Of the 7.35 world population in 2015, 26.99 million people died, and of these, 3.94 million people died of cancer, i.e., 1 in every 7 deaths worldwide was due to cancer. If we try to understand the risk factors, we would see that tobacco use accounts for almost 33% contribution towards cancer incidences. In fact, the maximum number of deaths from cancer were from trachea, bronchus and lung cancers and about 17 types of cancer would arise from the use of tobacco, including bladder cancer. It is very clear that almost 1/3rd of cancer can be eradicated in the next decade by completely turning one’s back from tobacco use, but then we humans were never known to be prudent.
Obesity, a disease characterized by overweight and metabolical disorders, contributes towards another ten types of cancer, about 20% of total incidences. Infectious agents like human papilloma virus (HPV), Helicobacter pylori and Hepatitis C are known to cause around 15% of cancers, ranging from cervical to lower gastric to liver, respectively. Similar to these diverse contribution towards cancer incidence, is the diversity of different cancers and their treatments. However, all such diverse cancers can still be classified into three broadly common parts; viz., Initiation, Progression and Metastasis, which eventually leads to death. The patient or hosts repair system failure is attributed to the cause, whereas the failure of the immune system is responsible for the progression, and metastasis of cancer cells.
If one has to explain the initiation of cancer to somebody who is not versed with advanced biology, then it would be fair to say that the cause is almost always some genetic mutation. This can be in the form of an oncogene, that is analogous to a “stuck accelerator in an automobile”, or a tumor suppressor gene analogous to a “dysfunctional brake in an automobile” and both eventually leading to car accident and death. There are stability genes or caretaker genes, that were supposed to ensure the car had no defect, akin to an inept mechanic, but had failed to do so. Such genetic defects or mutations can be either germline, that is they were there when the car was originally made or somatic, which means they developed during the life of the car.

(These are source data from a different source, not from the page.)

Citrate cycle (TCA cycle) - Acinetobacter sp. LUNF3
KEGG pathway acif00020
Organism: Acinetobacter sp. LUNF3 (Prokaryotes > Bacteria > other Gammaproteobacteria > Acinetobacter)
Only part of this genome's gene assignments is listed here.
Class: Metabolism > Carbohydrate metabolism

The citrate cycle (TCA cycle, Krebs cycle) is an important aerobic pathway for the final steps of the oxidation of carbohydrates and fatty acids. The cycle starts with acetyl-CoA, the activated form of acetate, derived from glycolysis and pyruvate oxidation for carbohydrates and from beta oxidation of fatty acids. The two-carbon acetyl group in acetyl-CoA is transferred to the four-carbon compound of oxaloacetate to form the six-carbon compound of citrate. In a series of reactions two carbons in citrate are oxidized to CO2 and the reaction pathway supplies NADH for use in the oxidative phosphorylation and other metabolic processes. The pathway also supplies important precursor metabolites including 2-oxoglutarate. At the end of the cycle the remaining four-carbon part is transformed back to oxaloacetate. According to the genome sequence data, many organisms seem to lack genes for the full cycle, but contain genes for specific segments.

## Citrate cycle, second carbon oxidation, 2-oxoglutarate => oxaloacetate (module M00011, complete in this genome)
1. 2-Oxoglutarate + Enzyme N6-(lipoyl)lysine => [Dihydrolipoyllysine-residue succinyltransferase] S-succinyldihydrolipoyllysine. Reaction R00621 then R03316 or R01700. No gene of this genome is placed on this step.
2. [Dihydrolipoyllysine-residue succinyltransferase] S-succinyldihydrolipoyllysine <=> Succinyl-CoA + Enzyme N6-(dihydrolipoyl)lysine. Succinyl-CoA + Enzyme N6-(dihydrolipoyl)lysine <=> CoA + [Dihydrolipoyllysine-residue succinyltransferase] S-succinyldihydrolipoyllysine (R02570, EC 2.3.1.61). Catalysed by 2-oxoglutarate dehydrogenase E2 component (dihydrolipoamide succinyltransferase): odhB (MN200_11920).
3. Enzyme N6-(dihydrolipoyl)lysine <=> Enzyme N6-(lipoyl)lysine. Enzyme N6-(dihydrolipoyl)lysine + NAD+ <=> Enzyme N6-(lipoyl)lysine + NADH + H+ (R07618, EC 1.8.1.4). Catalysed by dihydrolipoyl dehydrogenase: MN200_13775.
4. Succinyl-CoA <=> Succinate. ATP + Succinate + CoA <=> ADP + Orthophosphate + Succinyl-CoA (R00405, EC 6.2.1.5). Catalysed by succinyl-CoA synthetase alpha subunit: sucD (MN200_11905); succinyl-CoA synthetase beta subunit: sucC (MN200_11910).
5. Succinate <=> Fumarate. Quinone + Succinate <=> Hydroquinone + Fumarate (R02164, EC 1.3.5.1). Catalysed by succinate dehydrogenase cytochrome b subunit: sdhC (MN200_11945); succinate dehydrogenase membrane anchor subunit: sdhD (MN200_11940).
6. Fumarate <=> (S)-Malate. (S)-Malate <=> Fumarate + H2O (R01082, EC 4.2.1.2). Catalysed by fumarate hydratase, class II: fumC (MN200_08770).
7. (S)-Malate => Oxaloacetate. (S)-Malate + Quinone <=> Oxaloacetate + Hydroquinone (R00361, EC 1.1.5.4). Catalysed by malate dehydrogenase (quinone): mqo (MN200_09565).

## Citrate cycle, first carbon oxidation, oxaloacetate => 2-oxoglutarate (module M00010, complete in this genome)
1. Oxaloacetate + Acetyl-CoA <=> Citrate. Citrate + CoA <=> Acetyl-CoA + H2O + Oxaloacetate (R00351, EC 2.3.3.1, 2.3.3.5). Catalysed by citrate synthase: gltA (MN200_11950); 2-methylcitrate synthase: prpC (MN200_09400).
2. Citrate <=> Isocitrate. Reaction R01325 then R01900 or R01324. No gene of this genome is placed on this step.
3. Isocitrate => 2-Oxoglutarate. Isocitrate + NADP+ <=> Oxalosuccinate + NADPH + H+ (R01899, EC 1.1.1.42). Catalysed by isocitrate dehydrogenase: icd (MN200_06980). Then: Oxalosuccinate <=> 2-Oxoglutarate + CO2 (R00268, EC 1.1.1.42). Catalysed by isocitrate dehydrogenase: icd. Alternatively: Isocitrate + NADP+ <=> 2-Oxoglutarate + CO2 + NADPH + H+ (R00267, EC 1.1.1.42). Catalysed by isocitrate dehydrogenase: icd.

## Further reactions
Pyruvate + Thiamin diphosphate => 2-(alpha-Hydroxyethyl)thiamine diphosphate. Pyruvate + Thiamin diphosphate <=> 2-(alpha-Hydroxyethyl)thiamine diphosphate + CO2 (R00014, EC 1.2.4.1). Catalysed by pyruvate dehydrogenase E1 component: aceE (MN200_15405).
2-(alpha-Hydroxyethyl)thiamine diphosphate + Enzyme N6-(lipoyl)lysine <=> [Dihydrolipoyllysine-residue acetyltransferase] S-acetyldihydrolipoyllysine + Thiamin diphosphate (R03270, EC 1.2.4.1). Catalysed by pyruvate dehydrogenase E1 component: aceE.
Oxaloacetate => Phosphoenolpyruvate. GTP + Oxaloacetate <=> GDP + Phosphoenolpyruvate + CO2 (R00431, EC 4.1.1.32). Catalysed by phosphoenolpyruvate carboxykinase (GTP): MN200_05375.
Oxaloacetate => Phosphoenolpyruvate. ITP + Oxaloacetate <=> IDP + Phosphoenolpyruvate + CO2 (R00726, EC 4.1.1.32). Catalysed by phosphoenolpyruvate carboxykinase (GTP): MN200_05375.

## Modules complete in this genome
Citrate cycle, first carbon oxidation, oxaloacetate => 2-oxoglutarate (M00010)
Citrate cycle, second carbon oxidation, 2-oxoglutarate => oxaloacetate (M00011)
Gluconeogenesis, oxaloacetate => fructose-6P (M00003)
Methylcitrate cycle (M00982)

In a scientist’s language, such defects or mutations that are responsible for cancer initiation are mostly in signalling (PI3K/AKT/mTOR/PTEN, Ras Pathway) or developmental pathways (Wnt / Notch / Hedgehog). Mutations in PI3K, Ras etc acts like a dysfunctional accelerator, whereas mutations in p53, Rb etc acts as a dysfunctional brake. Mutations in repair enzymes bring up the repertoire of inept mechanic genes (PARP).

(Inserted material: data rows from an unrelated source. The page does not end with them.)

## Pentose phosphate pathway (Pentose phosphate cycle) (module M00004, complete in this genome)
Step 1: beta-D-Glucose 6-phosphate <=> D-Glucono-1,5-lactone 6-phosphate. beta-D-Glucose 6-phosphate + NADP+ <=> D-Glucono-1,5-lactone 6-phosphate + NADPH + H+ (R02736, EC 1.1.1.363, 1.1.1.49). Catalysed by glucose-6-phosphate 1-dehydrogenase: zwf (ECRM13516_2263). Alternatively: beta-D-Glucose 6-phosphate + NAD+ <=> D-Glucono-1,5-lactone 6-phosphate + NADH + H+ (R10907, EC 1.1.1.363). Catalysed by glucose-6-phosphate 1-dehydrogenase: zwf.
Step 2: D-Glucono-1,5-lactone 6-phosphate <=> 6-Phospho-D-gluconate. D-Glucono-1,5-lactone 6-phosphate + H2O <=> 6-Phospho-D-gluconate (R02035, EC 3.1.1.31). Catalysed by 6-phosphogluconolactonase: ybhE (ECRM13516_0738).
Step 3: 6-Phospho-D-gluconate <=> D-Ribulose 5-phosphate. 6-Phospho-D-gluconate + NADP+ <=> D-Ribulose 5-phosphate + CO2 + NADPH + H+ (R01528, EC 1.1.1.44). Catalysed by 6-phosphogluconate dehydrogenase: gnd (ECRM13516_2618). Alternatively: 6-Phospho-D-gluconate + NAD+ <=> D-Ribulose 5-phosphate + CO2 + NADH + H+ (R10221, EC 1.1.1.343). Catalysed by 6-phosphogluconate dehydrogenase: gnd.
Step 4: D-Ribulose 5-phosphate <=> D-Xylulose 5-phosphate (R01529, EC 5.1.3.1). Catalysed by ribulose-phosphate 3-epimerase: rpe (ECRM13516_4126).
Step 5: From the product of step 3: D-Ribulose 5-phosphate <=> D-Ribose 5-phosphate. D-Ribose 5-phosphate <=> D-Ribulose 5-phosphate (R01056, EC 5.3.1.6). Catalysed by ribose 5-phosphate isomerase A: rpiA (ECRM13516_3635).
Step 6: D-Ribose 5-phosphate + D-Xylulose 5-phosphate <=> Sedoheptulose 7-phosphate + D-Glyceraldehyde 3-phosphate. Sedoheptulose 7-phosphate + D-Glyceraldehyde 3-phosphate <=> D-Ribose 5-phosphate + D-Xylulose 5-phosphate (R01641, EC 2.2.1.1). Catalysed by transketolase: tktB (ECRM13516_3142), tktA (ECRM13516_3663).
Step 7: Sedoheptulose 7-phosphate + D-Glyceraldehyde 3-phosphate <=> D-Erythrose 4-phosphate + D-Fructose 6-phosphate (R08575, EC 2.2.1.2). Catalysed by transaldolase: talB (ECRM13516_0007), talA (ECRM13516_3141).
Step 8: D-Erythrose 4-phosphate + D-Xylulose 5-phosphate <=> D-Fructose 6-phosphate + D-Glyceraldehyde 3-phosphate. D-Fructose 6-phosphate + D-Glyceraldehyde 3-phosphate <=> D-Erythrose 4-phosphate + D-Xylulose 5-phosphate (R01067, EC 2.2.1.1). Catalysed by transketolase: tktB, tktA.
Step 9: D-Fructose 6-phosphate <=> alpha-D-Glucose 6-phosphate. alpha-D-Glucose 6-phosphate <=> D-Fructose 6-phosphate (R13199, EC 5.3.1.9). Catalysed by glucose-6-phosphate isomerase: pgi (ECRM13516_4895).
Step 10: alpha-D-Glucose 6-phosphate <=> beta-D-Glucose 6-phosphate (R02739, EC 5.1.3.15, 5.3.1.9). Catalysed by glucose-6-phosphate 1-epimerase: yeaD (ECRM13516_2184); glucose-6-phosphate isomerase: pgi.

## Trans-cinnamate degradation, trans-cinnamate => acetyl-CoA (module M00545, complete in this genome)
Step 1: trans-Cinnamate <=> cis-3-(3-Carboxyethenyl)-3,5-cyclohexadiene-1,2-diol. trans-Cinnamate + Oxygen + NADH + H+ <=> cis-3-(3-Carboxyethenyl)-3,5-cyclohexadiene-1,2-diol + NAD+ (R06783, EC 1.14.12.19). Catalysed by 3-phenylpropionate/trans-cinnamate dioxygenase subunit alpha: hcaA1 (ECRM13516_3226); 3-phenylpropionate/trans-cinnamate dioxygenase subunit beta: hcaA2 (ECRM13516_3227); 3-phenylpropionate/trans-cinnamate dioxygenase ferredoxin component: hcaC (ECRM13516_3228).
Step 2: cis-3-(3-Carboxyethenyl)-3,5-cyclohexadiene-1,2-diol <=> trans-2,3-Dihydroxycinnamate. Reaction R06785. No gene of this genome is placed on this step.
Step 3: From the substrate of step 1: trans-Cinnamate => trans-3-Hydroxycinnamate. Reaction R06781. No gene of this genome is placed on this step.
Step 4: trans-3-Hydroxycinnamate <=> trans-2,3-Dihydroxycinnamate. trans-3-Hydroxycinnamate + Oxygen + NADH + H+ <=> trans-2,3-Dihydroxycinnamate + H2O + NAD+ (R06787, EC 1.14.13.127). Catalysed by 3-(3-hydroxy-phenyl)propionate hydroxylase: mhpA (ECRM13516_0327).
Step 5: trans-2,3-Dihydroxycinnamate <=> 2-Hydroxy-6-ketononatrienedioate. trans-2,3-Dihydroxycinnamate + Oxygen <=> 2-Hydroxy-6-ketononatrienedioate (R06788, EC 1.13.11.16). Catalysed by 2,3-dihydroxyphenylpropionate 1,2-dioxygenase: mhpB (ECRM13516_0328).
Step 6: 2-Hydroxy-6-ketononatrienedioate <=> 2-Hydroxy-2,4-pentadienoate. 2-Hydroxy-6-ketononatrienedioate + H2O <=> 2-Hydroxy-2,4-pentadienoate + Fumarate (R06789, EC 3.7.1.14). Catalysed by 2-hydroxy-6-oxonona-2,4-dienedioate hydrolase: mhpC (ECRM13516_0329).
Step 7: 2-Hydroxy-2,4-pentadienoate <=> 4-Hydroxy-2-oxopentanoate. 2-Hydroxy-2,4-pentadienoate + H2O <=> 4-Hydroxy-2-oxopentanoate (R02601, EC 4.2.1.80). Catalysed by 2-keto-4-pentenoate hydratase: mhpD (ECRM13516_0330).
Step 8: 4-Hydroxy-2-oxopentanoate <=> Acetaldehyde. Acetaldehyde + Pyruvate <=> 4-Hydroxy-2-oxopentanoate (R00750, EC 4.1.3.39). Catalysed by 4-hydroxy 2-oxovalerate aldolase: mhpE (ECRM13516_0332).
Step 9: Acetaldehyde <=> Acetyl-CoA. Acetaldehyde + CoA + NAD+ <=> Acetyl-CoA + NADH + H+ (R00228, EC 1.2.1.10). Catalysed by aldehyde dehydrogenase: eutE (ECRM13516_3132); acetaldehyde dehydrogenase / alcohol dehydrogenase: adhE (ECRM13516_1567); acetaldehyde dehydrogenase: mhpF (ECRM13516_0331).

## Lysine degradation, bacteria, L-lysine => succinate (module M00956, complete in this genome)
Step 1: L-Lysine <=> Cadaverine. L-Lysine <=> Cadaverine + CO2 (R00462, EC 4.1.1.18). Catalysed by lysine decarboxylase: ldcC (ECRM13516_0196), cadA (ECRM13516_5016).
Step 2: Cadaverine <=> 5-Aminopentanal. Cadaverine + 2-Oxoglutarate <=> 5-Aminopentanal + L-Glutamate (R12214, EC 2.6.1.82). Catalysed by putrescine aminotransferase: ygjG (ECRM13516_3836).
Step 3: 5-Aminopentanal <=> 5-Aminopentanoate. 5-Aminopentanal + NAD+ + H2O <=> 5-Aminopentanoate + NADH + H+ (R12215, EC 1.2.1.19). Catalysed by aminobutyraldehyde dehydrogenase: ECRM13516_1802.
Step 4: 5-Aminopentanoate <=> 5-Oxopentanoate. 5-Aminopentanoate + 2-Oxoglutarate <=> 5-Oxopentanoate + L-Glutamate (R02274, EC 2.6.1.48). Catalysed by 4-aminobutyrate aminotransferase / (S)-3-amino-2-methylpropionate transaminase / 5-aminovalerate transaminase: gapT (ECRM13516_3366).
Step 5: 5-Oxopentanoate <=> Glutarate. 5-Oxopentanoate + NAD+ + H2O <=> Glutarate + NADH + H+ (R02401, EC 1.2.1.20). Catalysed by succinate-semialdehyde dehydrogenase / glutarate-semialdehyde dehydrogenase: gapD (ECRM13516_3365).
Step 6: Glutarate + 2-Oxoglutarate <=> (S)-2-Hydroxyglutarate + Succinate. Glutarate + 2-Oxoglutarate + Oxygen <=> (S)-2-Hydroxyglutarate + Succinate + CO2 (R12216, EC 1.14.11.64). Catalysed by glutarate dioxygenase: csiD (ECRM13516_3363).
Step 7: (S)-2-Hydroxyglutarate <=> 2-Oxoglutarate. (S)-2-Hydroxyglutarate + Quinone <=> 2-Oxoglutarate + Hydroquinone (R12217, EC 1.1.5.13). Catalysed by (S)-2-hydroxyglutarate dehydrogenase: ygaF (ECRM13516_3364).

## Methylcitrate cycle (module M00982, complete in this genome)
Step 1: Oxaloacetate + Propanoyl-CoA <=> 2-Methylcitrate. 2-Methylcitrate + CoA <=> Propanoyl-CoA + Oxaloacetate + H2O (R00931, EC 2.3.3.5). Catalysed by 2-methylcitrate synthase: prpC (ECRM13516_0310).
Step 2: 2-Methylcitrate <=> 2-Methyl-trans-aconitate. Reaction R11263. No gene of this genome is placed on this step.
Step 3: 2-Methyl-trans-aconitate <=> (Z)-But-2-ene-1,2,3-tricarboxylate. Reaction R11264. No gene of this genome is placed on this step.
* Alternative to steps 2-3: 2-Methylcitrate <=> (Z)-But-2-ene-1,2,3-tricarboxylate. 2-Methylcitrate <=> (Z)-But-2-ene-1,2,3-tricarboxylate + H2O (R04424, EC 4.2.1.79). Catalysed by 2-methylcitrate dehydratase: prpD (ECRM13516_0311).
Step 4: (Z)-But-2-ene-1,2,3-tricarboxylate <=> (2S,3R)-3-Hydroxybutane-1,2,3-tricarboxylate. (2S,3R)-3-Hydroxybutane-1,2,3-tricarboxylate <=> (Z)-But-2-ene-1,2,3-tricarboxylate + H2O (R04425, EC 4.2.1.99). Catalysed by aconitate hydratase 2 / 2-methylisocitrate dehydratase: acnB (ECRM13516_0123); aconitate hydratase A / 2-methylisocitrate dehydratase: acnA (ECRM13516_1662).
Step 5: (2S,3R)-3-Hydroxybutane-1,2,3-tricarboxylate <=> Succinate. (2S,3R)-3-Hydroxybutane-1,2,3-tricarboxylate <=> Pyruvate + Succinate (R00409, EC 4.1.3.30). Catalysed by isocitrate/methylisocitrate lyase: aceA (ECRM13516_4874); methylisocitrate lyase: prpB (ECRM13516_0309).
Step 6: Succinate <=> Fumarate. Quinone + Succinate <=> Hydroquinone + Fumarate (R02164, EC 1.3.5.1). Catalysed by succinate dehydrogenase flavoprotein subunit: sdhA (ECRM13516_0683); succinate dehydrogenase iron-sulfur subunit: sdhB (ECRM13516_0684); succinate dehydrogenase cytochrome b subunit: sdhC (ECRM13516_0681); succinate dehydrogenase membrane anchor subunit: sdhD (ECRM13516_0682); succinate dehydrogenase flavoprotein subunit: frdA (ECRM13516_5191); succinate dehydrogenase iron-sulfur subunit: frdB (ECRM13516_5192); succinate dehydrogenase subunit C: frdC (ECRM13516_5193); succinate dehydrogenase subunit D: frdD (ECRM13516_5194).
Step 7: Fumarate <=> (S)-Malate. (S)-Malate <=> Fumarate + H2O (R01082, EC 4.2.1.2). Catalysed by fumarate hydratase D: ECRM13516_2073; fumarate hydratase, class I: ECRM13516_0693, fumA (ECRM13516_2006), fumB (ECRM13516_5005); fumarate hydratase, class II: fumC (ECRM13516_2005); fumarate hydratase E: yggD (ECRM13516_3657).
Step 8: (S)-Malate <=> Oxaloacetate. (S)-Malate + NAD+ <=> Oxaloacetate + NADH + H+ (R00342, EC 1.1.1.37). Catalysed by malate dehydrogenase: mdh (ECRM13516_3993). Alternatively: (S)-Malate + Quinone <=> Oxaloacetate + Hydroquinone (R00361, EC 1.1.5.4). Catalysed by malate dehydrogenase (quinone): yojH (ECRM13516_2915).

Further mutations in such signalling pathways accentuate the progression of the disease. The tumor microenvironment also plays a very key role in this. Unconditional growth is the trademark of any cancer and that would require a lot of building blocks, i.e. raw materials for all the anabolic processes. This in turn uses up a lot of energy and creates an environment that is low in oxygen, which in scientific terms is known as hypoxia. Also, in order to feed all the newly growing cells, blood needs to access them, just like a basic infrastructure of roads are required before building highrises. Such a process of new blood vessel formation or angiogenesis is another key driver for cancer progression. The body, being very smart, also believes in recycling it’s junk and making the most out of it, a process known as autophagy, where it breaks down lipids, proteins etc, into building blocks which are further used in the synthesis of new proteins and macromolecules.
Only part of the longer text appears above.